Дед поднял крышку унитаза. На краю ее внутренней стороны, слева, алела запятая, крохотная рыбка крови. Он скомкал туалетную бумагу, обмакнул в унитаз и стер рыбку. Намочил под краном тряпку, стер кровь с пола. Уставился на шахматную плитку и, почти не сознавая, что справляет давно уже настоятельную малую нужду, стал анализировать улики. Он перебрал все, что знал о бабушке и ее особенностях, и набросал несколько возможностей:
1. Кто-то напал на бабушку в ванной или в коридоре и утащил ее из дому. У нее внутренние повреждения, либо она отбивалась и ранила нападавшего. В отсутствие других свидетельств это представлялось маловероятным, но, даже обыскав все от подвала до чердака и не обнаружив никаких посторонних следов, дед не мог отделаться от чувства, что в доме кто-то побывал.
2. Бабушка покалечилась, нечаянно или нарочно. Вообще, ей почти не случалось порезаться или обжечься, но бывали времена, когда она обкусывала заусенцы или до крови расчесывала щиколотки. Как-то полностью выщипала брови, и, хотя крови при этом не было, деду это показалось самоистязанием или, вернее сказать, самовандализмом.
3. У нее не вовремя начались месячные или кровотечение оказалось сильнее обычного. Месячные, и особенно чересчур обильные, могли психологически объяснять и ее отсутствие в доме, и присутствие в швейной конского черепа со стеклянными глазами. Дед давно подозревал – впрочем, настолько подсознательно, что до наблюдений и подсчетов дело не доходило, – некую связь между менструальным циклом своей жены и ее душевным нездоровьем.

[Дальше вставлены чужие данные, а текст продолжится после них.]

R3hdm2, Tmem184b, Cflar, Polr3k, Itgav, Cyp51, Slc39a4, Ost4, Spsb4, Cpq, Mtmr2, Plin3, Stbd1, Rcbtb2, Eeig2, GM14744, Ppp1r12a, Pgm1, Ca3, Cep57l1, Gcdh, Pomgnt1, Cd33, PLAC9A, Psmb9,
Bckdha, Bloc1s2, Rrm1, Hsd17b6, Adgrl1, Pfdn4, Sestd1, Sema6d, Cabp1, Fut4, Rpl7, Rpl4, Ss18, Nkd1, Fcer1g, Lyst, Med21, Gpsm3, Psmb1, Mgmt, Insig2, Pias3, Sltm, Anxa7, Capg,
Capzb, Lamc1, Vrk1, Catsperz, Osbpl11, Ezh2, Naaa, Rpl26l1, Sec61a1, Il20rb, Rcn2, Exosc4, Bsg, Stom, Gps1, Rtn4rl1, Kyat1, C19h1orf198, Actr2, Dcn, Pex13, Tp53inp1, Arhgap11a, Chdh, Ginm1,
Sft2d2, Slc41a3, Agfg1, Psmg2, Lgsn, Wasl, Dcun1d4, Acsl5, Slc7a7, Flrt2, Gprc5c, Kmt2c, Nt5dc1, Synj1, Zdhhc13, Prelid3b, Rhbdf1, Hsd17b2, Gcgr, RT1-CE5, Rnps1, Rps16, Pxdc1, Rig1, Tmem150a,
Smpdl3a, Gucy1b2, Ube2h, 1700020N01Rikl, Tapbp, Aebp1, Arhgef16, Rps15, Shmt2, Ipo7, Bub1b, Mmd, Rpl23a, Atp23, Ddias, Zfpm2, Tspan18, Efhd1, Optn, Hpn, Pgrmc2, Ndrg3, Ccl26, Cdk5r2, Smim29,
Prss8, Cdc40, Prss27, Rab32, Ndufa7, Utp4, Map3k12, Rbck1, Il1r1, Rassf3, Stk10, Thbd, Oplah, Nedd4l, Cybb, Rtn1, Ltv1, Cyba, Pon3, Smim1, Thyn1, Cct2, Laptm4a, Rps24, Prickle2,
Slc17a2, Mapk9, Sulf1, Nox4, Vdac3, S100a11, Pclaf, Ctsl, Dtymk, Guk1, Slc25a3, Prelid2, Fkbp9, App, Fbxl7, Ap1s1, Ppp1r13b, Nsdhl, Rab13, Basp1, Mafk, Zwint, Ywhaz, Nudt21, Taf1d,
Srpk2, Ralgapb, Rap1b, Gclc, Glyctk, GM11808, Creb3, Cap1, Tyrobp, Tnfsf12, Extl1, Qpctl, Prkd3, Ppt1, Klf12, Cavin3, Tcn2, Tmem184c, Ccl21, Igsf6, Adgrg1, Tgfbrap1, Trib2, Ift52, Zfp688,
Abhd2, Tubb2a, Ptges2, Clmb, Aprt, Tgfb1i1, Caprin1, Dstyk, Btg2, Hgfac, Mup4l1, Sec62, Baiap2, Aqp7, Fbln1, Tmem120a, Nab1, Psmb10, Rngtt, Rfc4, Uso1, Mycbp, Gtf2h2, Prkch, Hmmr,
Bace2, Ank1, Vps36, Nme2, Ipo4, Thbs4, Amn1, Pola2, Plek2, Tfpi, Tspan5, Sncg, Tbc1d4, Ctsd, Rangrf, Lsamp, Zfyve16, Mab21l3, Rnase1l2, Rab15, RT1-Da, Lypd3, Cct8, Cmss1, IFI211,
Pm20d2, Dpys, Rhob, Tmx1, Gdf15, St6gal1, Chst12, Slc27a2, Otulinl, Hacd3, Cdk1, Fam167b, Spg7, Akip1, Cacna1f, Agtpbp1, Srp14, Mmp23, Col5a2, Hcls1, Loxl2, Ctdsp2, Klhl6, Aurka, MUP8,
Mettl15, Grk6, Slc16a13, Nr3c1, Xylt2, HAND2OS1, Plscr1, Rhoc, LOC100909491, Hnrnpa1, Them7, Pde6d, Mrpl51, Inip, Rbpms2, Timp1, Bfsp2, Abhd4, Midn, Rassf10, Ssr2, Hpf1, Sh3bgr, RT1-Ba, Dab2,
Abcc5, Smarca4, Krt23, Cadm1, Pno1, Ppm1d, F12, Tbc1d2, St3gal1, Bcl2l1, Rasa4, Nudt15, Extl3, Csad, Trub1, Vipas39, Usp47, Nfatc2, Zng1a, Hsd11b2, Msn, Aars1, Tnfsf13, Ap2m1, Limd2,
Ptk2b, Rflnb, Drgx, Nectin1, Abhd11, Pdk3, Gpr155, Rragc, Fry, Anxa2, C1qa, Pfkp, Kcnt1, Apbb1ip, Khk, Smim14, Scarb1, Chmp4c, Slc41a2, Fbxl5, Pcsk9, Cldn8, Phlda3, Phtf1, Arhgef26,
Cyp2d4, Aldh1a3, Mrps30, Gria3, Rgs10, Irf3, C5ar1, Mbd2, Nptn, Igfbp7, Ddx21, Med9, Secisbp2l, Cpn1, Snx5, Tusc3, Orc6, Eefsec, Rpf2, Taf1c, Cdca3, Lgals2, Adipor2, Smad7, Ttc19,
Pzp2, Ubxn6, Bcas2, Gtf2h1, C13h1orf115, Tm9sf4, Mvb12a, Ak2, Etv5, Sox4, Vamp5, Kif11, Ypel3, Rbbp8, Pbdc1, Cib1, Cd74, Agmat, Auh, Slco1a6, Rpia, Lgals4, Pdk1, Eps8, Tspan13, Nme1,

Рассматривая третью возможность, он смутно различил на горизонте сознания проблеск четвертой, но, как зарница, она исчезла, стоило глянуть в ее сторону. Тем временем в другой части сознания дедов пессимизм и то упрямое защитное отрицание, которое заменяло ему оптимизм, бились из-за вопроса, не делает ли он из мухи слона. Велика важность: несколько капелек крови, неудачная идея для костюма лошади, уход из дому в неурочное время, чему вполне может найтись объяснение, тем более что сегодня у бабушки передача…
Дед отбросил эту цепочку рассуждений и ее призыв к животному оптимизму. Что-то определенно было не так. Он понял это, как только увидел диск с волынками на радиоле. В целом бабушка, когда на нее накатывало, старалась забиться в уголок, отгородиться, свернуться калачиком. Но иногда что-то гнало ее из дому. В тот вечер, когда ее привела полиция, она бродила, разговаривая сама с собой, как типичная городская сумасшедшая: разутая, полуодетая, руки прижаты к бокам, корпус наклонен вперед, ведьминские космы плещут на ветру, словно стяг безумия.